Data provided:
blankName (saracardoso/Metabolic_Models): Lysine metabolism
Organism: Homo sapiens
37 reactions and 46 genes.

reaction | equation | compartment | EC | gene rule | PMID
MAR04239 | 2-oxoadipate + CoA + NAD+ -> CO2 + glutaryl-CoA + NADH | mitochondria | 1.2.4.2 | DLD and OGDH and DLST | 10676873
MAR11513: Acyl Coenzyme A Dehydrogenase for Glutaryl Coenzyme A, Forming Trans-Delta-2-Glutaryl Coenzyme A | FAD + glutaryl-CoA -> FADH2 + Trans-Delta-2-Glutaryl Coenzyme A | mitochondria | - | - | 16573641, 18348873, 16111821
MAR11514: Acyl Coenzyme A Dehydrogenase for Glutaryl Coenzyme A, Forming 3-Hydroxy-Glutaryl Coenzyme A | H2O + Trans-Delta-2-Glutaryl Coenzyme A -> 3-Hydroxy-Glutaryl Coenzyme A | mitochondria | - | - | 16573641, 18348873, 16111821
MAR11515: Formation of 3-Hydroxy-Glutarate | H2O + 3-Hydroxy-Glutaryl Coenzyme A -> CoA + H+ + 3-Hydroxy-Glutarate | mitochondria | - | - | 16573641, 18348873, 16111821
MAR11520: Formation of Glutaconyl Coenzyme A | FAD + glutaryl-CoA -> FADH2 + Glutaconyl Coenzyme A | mitochondria | - | - | 16573641, 18348873, 16111821, 15922108 Closed in the default model.
MAR11521: Formation of Glutaconic Acid | H2O + Glutaconyl Coenzyme A -> CoA + H+ + Glutaconate | mitochondria | - | - | 16573641, 18348873, 16111821, 15922108 Closed in the default model.
MAR04596 | 2-oxoadipate + glutamate <-> AKG + L-2-aminoadipate | cytosol | 2.6.1.39 | AADAT | 8087205
MAR06979 | AKG + N6,N6,N6-trimethyl-L-lysine + O2 -> 3-hydroxy-N6,N6,N6-trimethyl-L-lysine + CO2 + succinate | cytosol | 1.14.11.8 | TMLHE | -
MAR06980 | 3-hydroxy-N6,N6,N6-trimethyl-L-lysine + H+ -> 4-trimethylammoniobutanal + glycine | cytosol | 2.1.2.1 | SHMT2 | -
MAR06981 | 4-trimethylammoniobutanal + H2O + NAD+ -> gamma-butyrobetaine + 2 H+ + NADH | cytosol | 1.2.1.47 | ALDH9A1 | -
MAR06982 | AKG + gamma-butyrobetaine + O2 -> CO2 + L-carnitine + succinate | cytosol | 1.4.11.1 | BBOX1 | - Closed in the default model.
MAR04599 | 2-oxoadipate + H+ + lipoamide -> CO2 + S-glutaryldihydrolipoamide | mitochondria | 1.2.4.2 | OGDH or DHTKD1 or OGDHL | 10676873
MAR06415 | CoA + S-glutaryldihydrolipoamide -> dihydrolipoamide + glutaryl-CoA | mitochondria | 2.3.1.61 | DLST | 9620315
MAR04740 | 1-piperideine-6-carboxylate + H+ + H2O -> 2-aminoadipate 6-semialdehyde | cytosol | 1.14.17.1 | - | 3443096, 3443096, 7759508, 7759508, 9763470, 3443096, 7759508, 3443096, 9763470, 7759508, 3443096, 9763470, 7759508, 9763470, 3443096, 9763470, 7759508, 3443096, 3443096, 9763470, 7759508, 9763470, 7759508, 3443096, 9763470, 7759508, 3443096, 9763470, 7759508, 9763470 Closed in the default model.
MAR04737 | 2-aminoadipate 6-semialdehyde + H2O + NAD+ -> 2 H+ + L-2-aminoadipate + NADH | cytosol | 1.2.1.31 | ALDH7A1 | 2160277
MAR08017 | H2O + lysine + O2 -> 6-amino-2-oxohexanoate + H+ + H2O2 + NH3 | peroxisome | - | - | -
MAR08018 | 6-amino-2-oxohexanoate -> delta1-piperideine-2-carboxylate + H2O | peroxisome | - | - | -
MAR08019 | delta1-piperideine-2-carboxylate + H+ + NADH -> L-pipecolate + NAD+ | peroxisome | - | - | -
MAR08021 | L-pipecolate + O2 -> 1-piperideine-6-carboxylate + H+ + H2O2 | peroxisome | 1.5.3.1, 1.5.3.7 | PIPOX | - Closed in the default model.
MAR08025 | [protein]-L-lysine + SAM -> H+ + histone-N6-methyl-L-lysine + SAH | nucleus | 2.1.1.43 | (KMT2C and KMT2B) or (KMT2C and KMT2D) or KMT2E or SETD1A or SUV39H1 or DOT1L or EZH2 or EZH1 or NSD2 or KMT5B or ASH1L or KMT2A or KMT5C or SETDB2 or SETD1B or SETDB1 or SETD7 or NSD3 or SUV39H2 or NSD1 or SETMAR or EHMT1 or SETD2 or KMT5A or EHMT2 | -
MAR08026 | histone-N6-methyl-L-lysine + SAM -> [protein]-N6,N6-dimethyl-L-lysine + H+ + SAH | nucleus | 2.1.1.43 | (KMT2C and KMT2B) or (KMT2C and KMT2D) or KMT2E or SETD1A or SUV39H1 or DOT1L or EZH2 or EZH1 or NSD2 or KMT5B or ASH1L or KMT2A or KMT5C or SETDB2 or SETD1B or SETDB1 or SETD7 or NSD3 or SUV39H2 or NSD1 or SETMAR or EHMT1 or SETD2 or KMT5A or EHMT2 | -
MAR08027 | [protein]-N6,N6-dimethyl-L-lysine + SAM -> [protein]-N6,N6,N6-trimethyl-L-lysine + H+ + SAH | nucleus | 2.1.1.43 | (KMT2C and KMT2B) or (KMT2C and KMT2D) or KMT2E or SETD1A or SUV39H1 or DOT1L or EZH2 or EZH1 or NSD2 or KMT5B or ASH1L or KMT2A or KMT5C or SETDB2 or SETD1B or SETDB1 or SETD7 or NSD3 or SUV39H2 or NSD1 or SETMAR or EHMT1 or SETD2 or KMT5A or EHMT2 | -
MAR08029 | [protein]-N6,N6,N6-trimethyl-L-lysine + H2O -> H+ + N6,N6,N6-trimethyl-L-lysine + [protein] | endoplasmic reticulum | 3.4.21.89, 3.4.-.- | SPCS1 and SPCS2 and SPCS3 and SEC11A and SEC11C | -
MAR09935: Hydroxylation of 2-Oxoadipate | 2-oxoadipate + H+ + NADH -> NAD+ + 2-Hydroxyadipic Acid | cytosol | 1.1.1.172 | - | 21962087 Closed in the default model.
MAR09952: Hydrolysis of Acetyl-Lysine | H2O + Acetyl-L-Lysine -> acetate + lysine | cytosol | 3.5.1.17 | - | 21962087 Closed in the default model.
MAR06974 | [protein] + lysine -> [protein]-L-lysine + H2O | cytosol | - | - | - Closed in the default model.
MAR06975 | [protein]-L-lysine + SAM -> [protein]-N6-methyl-L-lysine + H+ + SAH | cytosol | 2.1.1.43 | (KMT2C and KMT2B) or (KMT2C and KMT2D) or KMT2E or SETD1A or SUV39H1 or DOT1L or NSD2 or KMT5B or ASH1L or KMT2A or KMT5C or SETDB2 or SETD1B or SETDB1 or SETD7 or NSD3 or SUV39H2 or NSD1 or SETMAR or EHMT1 or SETD2 or KMT5A or SMYD3 or EHMT2 | -
MAR06976 | [protein]-N6-methyl-L-lysine + SAM -> [protein]-N6,N6-dimethyl-L-lysine + H+ + SAH | cytosol | 2.1.1.43 | (KMT2C and KMT2B) or (KMT2C and KMT2D) or KMT2E or SETD1A or SUV39H1 or DOT1L or NSD2 or KMT5B or ASH1L or KMT2A or KMT5C or SETDB2 or SETD1B or SETDB1 or SETD7 or NSD3 or SUV39H2 or NSD1 or SETMAR or EHMT1 or SETD2 or KMT5A or SMYD3 or EHMT2 | -
MAR06977 | [protein]-N6,N6-dimethyl-L-lysine + SAM -> [protein]-N6,N6,N6-trimethyl-L-lysine + H+ + SAH | cytosol | 2.1.1.43 | (KMT2C and KMT2B) or (KMT2C and KMT2D) or KMT2E or SETD1A or SUV39H1 or DOT1L or NSD2 or KMT5B or ASH1L or KMT2A or KMT5C or SETDB2 or SETD1B or SETDB1 or SETD7 or NSD3 or SUV39H2 or NSD1 or SETMAR or EHMT1 or SETD2 or KMT5A or SMYD3 or EHMT2 | -
MAR06978 | [protein]-N6,N6,N6-trimethyl-L-lysine + H2O -> [protein] + H+ + N6,N6,N6-trimethyl-L-lysine | cytosol | 3.4.21.89, 3.4.-.- | SPCS1 and SPCS2 and SPCS3 and SEC11A and SEC11C | -
MAR09940: Formation of Homocitrulline | carbamoyl-phosphate + lysine <-> H+ + Pi + Homocitrulline | cytosol | 2.1.3.8 | - | 21962087
MAR10358: Acetylation of Lysine | acetyl-CoA + lysine -> CoA + H+ + Acetyl-L-Lysine | mitochondria | - | - | 21962087 Closed in the default model.
MAR04288 | AKG + H+ + lysine + NADPH -> H2O + NADP+ + saccharopine | mitochondria | 1.5.1.8 | AASS | - Closed in the default model.
MAR04667 | H2O + NAD+ + saccharopine -> 2-aminoadipate 6-semialdehyde + glutamate + H+ + NADH | mitochondria | 1.5.1.9 | AASS or SCCPDH | 235294, 4774398 Closed in the default model.
MAR04739 | 2-aminoadipate 6-semialdehyde + H2O + NAD+ -> 2 H+ + L-2-aminoadipate + NADH | mitochondria | 1.2.1.31 | ALDH7A1 | - Closed in the default model.
MAR04597 | 2-oxoadipate + glutamate -> AKG + L-2-aminoadipate | mitochondria | 2.6.1.39 | AADAT | 8087205 Closed in the default model.
MAR04668 | H2O + NADP+ + saccharopine -> 2-aminoadipate 6-semialdehyde + glutamate + H+ + NADPH | mitochondria | 1.5.1.10 | AASS | 2117549 Closed in the default model.
Pathway: Folate transport and metabolism - Vibrio sp. J383
KEGG pathway viz04981
Organism: Vibrio sp. J383 (Prokaryotes > Bacteria > other Gammaproteobacteria > Vibrio)
Only part of this genome's gene assignments is listed here.
Class: Organismal Systems > Digestive system

Genes
folA (M4S28_03115): dihydrofolate reductase [K00287; EC 1.5.1.3]
metH (M4S28_02865): 5-methyltetrahydrofolate--homocysteine methyltransferase [K00548; EC 2.1.1.13]
M4S28_13720: serine hydroxymethyltransferase [K00600; EC 2.1.2.1]
  D-Glyceraldehyde 3-phosphate <=> 3-Phospho-D-glyceroyl phosphate. D-Glyceraldehyde 3-phosphate + Orthophosphate + NAD+ <=> 3-Phospho-D-glyceroyl phosphate + NADH + H+ (R01061, EC 1.2.1.12). Catalysed by glyceraldehyde 3-phosphate dehydrogenase (phosphorylating): epD (BDGL_000427), gap (BDGL_001971).
  D-Glyceraldehyde 3-phosphate + D-Fructose 6-phosphate <=> D-Erythrose 4-phosphate + D-Xylulose 5-phosphate. D-Fructose 6-phosphate + D-Glyceraldehyde 3-phosphate <=> D-Erythrose 4-phosphate + D-Xylulose 5-phosphate (R01067, EC 2.2.1.1). Catalysed by transketolase: y4mO (BDGL_000248), y4mN (BDGL_000249), tktA (BDGL_000909).
  D-Glyceraldehyde 3-phosphate + Sedoheptulose 7-phosphate <=> D-Xylulose 5-phosphate + D-Ribose 5-phosphate. Sedoheptulose 7-phosphate + D-Glyceraldehyde 3-phosphate <=> D-Ribose 5-phosphate + D-Xylulose 5-phosphate (R01641, EC 2.2.1.1). Catalysed by transketolase: y4mO, y4mN, tktA.
  D-Ribose 5-phosphate <=> 5-Phospho-alpha-D-ribose 1-diphosphate. ATP + D-Ribose 5-phosphate <=> AMP + 5-Phospho-alpha-D-ribose 1-diphosphate (R01049, EC 2.7.6.1). Catalysed by ribose-phosphate pyrophosphokinase: prs (BDGL_000100), prs (BDGL_001242).
  D-Ribose 5-phosphate <=> D-Ribulose 5-phosphate (R01056, EC 5.3.1.6). Catalysed by ribose 5-phosphate isomerase A: rpiA (BDGL_001396).
  D-Glyceraldehyde 3-phosphate + Sedoheptulose 7-phosphate <=> D-Erythrose 4-phosphate + D-Fructose 6-phosphate. Sedoheptulose 7-phosphate + D-Glyceraldehyde 3-phosphate <=> D-Erythrose 4-phosphate + D-Fructose 6-phosphate (R08575, EC 2.2.1.2). Catalysed by transaldolase: tal (BDGL_001538).
  D-Fructose 6-phosphate <=> D-Fructose 1,6-bisphosphate. D-Fructose 1,6-bisphosphate + H2O <=> D-Fructose 6-phosphate + Orthophosphate (R00762, EC 3.1.3.11). Catalysed by fructose-1,6-bisphosphatase I: BDGL_002032.
  2-Oxoadipate <=> Glutaryl-CoA. 2-Oxoadipate + CoA + NAD+ <=> Glutaryl-CoA + CO2 + NADH + H+ (R01933, EC 1.2.1.-). Catalysed by dihydrolipoyl dehydrogenase: acoD, lpdG, pdhD; 2-oxoglutarate dehydrogenase E2 component (dihydrolipoamide succinyltransferase): sucB.
  Glutaryl-CoA <=> Crotonoyl-CoA. Glutaryl-CoA + Electron-transferring flavoprotein <=> Crotonoyl-CoA + Reduced electron-transferring flavoprotein + CO2 (R02488, EC 1.3.8.6). Catalysed by glutaryl-CoA dehydrogenase: gcdH (BDGL_003567).
  Indole <=> L-Tryptophan. L-Serine + Indole <=> L-Tryptophan + H2O (R00674, EC 4.2.1.20). Catalysed by tryptophan synthase alpha chain: trpA; tryptophan synthase beta chain: trpB2, trpB.
  Shikimate <=> 3-Dehydroshikimate. Shikimate + PQQ <=> 3-Dehydroshikimate + PQQH2 (R02415, EC 1.1.5.8). Catalysed by quinate dehydrogenase (quinone): quiA (BDGL_001359).
Pseudomonas_SEED_model (SystemsBioinformatics/pub-data): Cysteine and methionine metabolism
Organism: Pseudomonas putida KT2440
21 reactions and 29 genes.
The model file names no subsystems; reactions are grouped by the subsystem or pathway that their identifiers have in BiGG, VMH, KEGG or MetaCyc.

reaction | equation | compartment | EC | gene rule | PMID
R_rxn00423_c0: acetyl CoA L serine O acetyltransferase | Acetyl-CoA + L-Serine → CoA + O-Acetyl-L-serine | cytosol_0 | 2.3.1.30 | PP_0228 or PP_0385 or PP_3136 or PP_1110 or PP_0840 | -
R_rxn00649_c0: O3 acetyl L serine hydrogen sulfide 2 amino 2 carboxyethyltransferase | O-Acetyl-L-serine + H2S → L-Cysteine + Acetate | cytosol_0 | 2.5.1.47, 2.5.1.65 | PP_4571 or PP_1654 | -
R_rxn02302_c0: O Acetyl L homoserine succinate lyase adding cysteine | L-Cysteine + O-Acetyl-L-homoserine ⇌ H+ + Acetate + Cystathionine | cytosol_0 | 2.5.1.48 | PP_0659 | -
R_rxn00566_c0: L Cysteine hydrogen sulfide lyase deaminating pyruvate forming | H2O + L-Cysteine → H+ + Pyruvate + NH3 + H2S | cytosol_0 | 4.1.99.1, 4.4.1.1, 4.4.1.28 | PP_4594 or PP_4348 | -
R_rxn02229_c0: 3 Mercaptopyruvate cyanide sulfurtransferase | Sulfite + Mercaptopyruvate ⇌ Pyruvate + H2S2O3 | cytosol_0 | 2.8.1.2 | PP_0362 | -
R_rxn07449_c0: 3 sulfolactate bisulfite lyase | 3-Sulfolactate ⇌ Pyruvate + Sulfite | cytosol_0 | 4.4.1.24 | PP_3766 | -
R_rxn06078_c0: O acetyl L homoserine acetate lyase L homocysteine forming | H2S2O3 + trdrd + O-Acetyl-L-homoserine → H+ + Acetate + Sulfite + trdox + Homocysteine | cytosol_0 | - | PP_2001 or PP_2528 | -
R_rxn03052_c0: 5 Methyltetrahydropteroyltri L glutamate L homocysteine S methyltransferase | 5-Methyltetrahydropteroyltri-L-glutamate + Homocysteine ⇌ L-Methionine + Tetrahydropteroyltri-L-glutamate | cytosol_0 | 2.1.1.14 | PP_4637 or PP_2698 | -
R_rxn00126_c0: ATP L methionine S adenosyltransferase | ATP + L-Methionine + H2O → PPi + H+ + Phosphate + S-Adenosyl-L-methionine | cytosol_0 | 2.5.1.6 | PP_4967 | -
R_rxn05108_c0: R07396 | L-Glutamate + 4-methylthio 2-oxobutyrate ⇌ L-Methionine + 2-Oxoglutarate | cytosol_0 | 2.6.1.5, 2.6.1.57 | PP_0858 | -
R_rxn00693_c0: 5 Methyltetrahydrofolate L homocysteine S methyltransferase | 5-Methyltetrahydrofolate + Homocysteine ⇌ L-Methionine + Tetrahydrofolate | cytosol_0 | 2.1.1.13 | PP_2375 | -
R_rxn00141_c0: S Adenosyl L homocysteine hydrolase | H2O + S-Adenosyl-homocysteine ⇌ Homocysteine + Adenosine | cytosol_0 | 3.3.1.1 | PP_4976 or (PP_2233 or PP_3806 or PP_1826) | -
R_rxn05957_c0: O4 succinyl L homoserine hydrogen sulfide S 3 amino 3 carboxypropyltransferase | H2S + O-Succinyl-L-homoserine → Succinate + Homocysteine | cytosol_0 | 2.5.1.-, 2.5.1.48 | PP_2001 or PP_2528 | -
R_rxn00952_c0: O acetyl L homoserine hydrogen sulfide S 3 amino 3 carboxypropyltransferase | H2S + O-Acetyl-L-homoserine → Acetate + Homocysteine | cytosol_0 | 2.5.1.49, 4.2.99.10 | PP_2528 or PP_2001 | -
R_rxn01021_c0: Methylthioadenosine methylthioribohydrolase | H2O + 5-Methylthioadenosine ⇌ Adenine + 5-Methylthio-D-ribose | cytosol_0 | 3.2.2.16, 3.2.2.9 | PP_3254 and PP_3254 | -
R_rxn00143_c0: S Adenosyl L homocysteine homocysteinylribohydrolase | H2O + S-Adenosyl-homocysteine ⇌ Adenine + S-Ribosylhomocysteine | cytosol_0 | 3.2.2.9 | PP_3254 and PP_3254 | -
R_rxn03057_c0: 5 Methylthio 5 deoxy D ribose 1 phosphate ketol isomerase | methylthioribose-1-phosphate ⇌ methylthioribulose-1-phosphate | cytosol_0 | 5.3.1.23 | PP_1766 | -
R_rxn00740_c0: O Succinyl L homoserine succinate lyase deaminating 2 oxobutanoate forming | H2O + O-Succinyl-L-homoserine → H+ + NH3 + Succinate + 2-Oxobutyrate | cytosol_0 | 2.5.1.48, 4.3.1.- | PP_0659 | -
R_rxn01303_c0: Acetyl CoA L homoserine O acetyltransferase | Acetyl-CoA + L-Homoserine → CoA + O-Acetyl-L-homoserine | cytosol_0 | 2.3.1.31 | PP_5097 or PP_1346 | -
R_rxn02228_c0: 3 Mercaptolactate NAD plus oxidoreductase | NAD + 3-Mercaptolactate ⇌ H+ + NADH + Mercaptopyruvate | cytosol_0 | 1.1.1.27 | PP_4736 | -
R_rxn05092_c0: 1 2 dihydroxy 5 methylthiopent 1 en 3 one oxygen oxidoreductase formate forming | O2 + 1,2-dihydroxy-3-keto-5-methylthiopentene → 2 H+ + Formate + 4-methylthio 2-oxobutyrate | cytosol_0 | 1.13.11.54 | PP_1832 | -

Genes: PP_0228, PP_0385, PP_3136, PP_1110, PP_0840, PP_3254, PP_4571, PP_1654, PP_1766, PP_2001, PP_2528, PP_4637, PP_2698, PP_4594, PP_4348, PP_4967, PP_0659, PP_0362, PP_5097, PP_1346, PP_4736, PP_3766, PP_0858, PP_1832, PP_2375, PP_4976, PP_2233, PP_3806, PP_1826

Exercise:
Return, in full, every line of these entries that holds "alpha".

Response below:
  D-Ribose 5-phosphate <=> 5-Phospho-alpha-D-ribose 1-diphosphate. ATP + D-Ribose 5-phosphate <=> AMP + 5-Phospho-alpha-D-ribose 1-diphosphate (R01049, EC 2.7.6.1). Catalysed by ribose-phosphate pyrophosphokinase: prs (BDGL_000100), prs (BDGL_001242).
  Indole <=> L-Tryptophan. L-Serine + Indole <=> L-Tryptophan + H2O (R00674, EC 4.2.1.20). Catalysed by tryptophan synthase alpha chain: trpA; tryptophan synthase beta chain: trpB2, trpB.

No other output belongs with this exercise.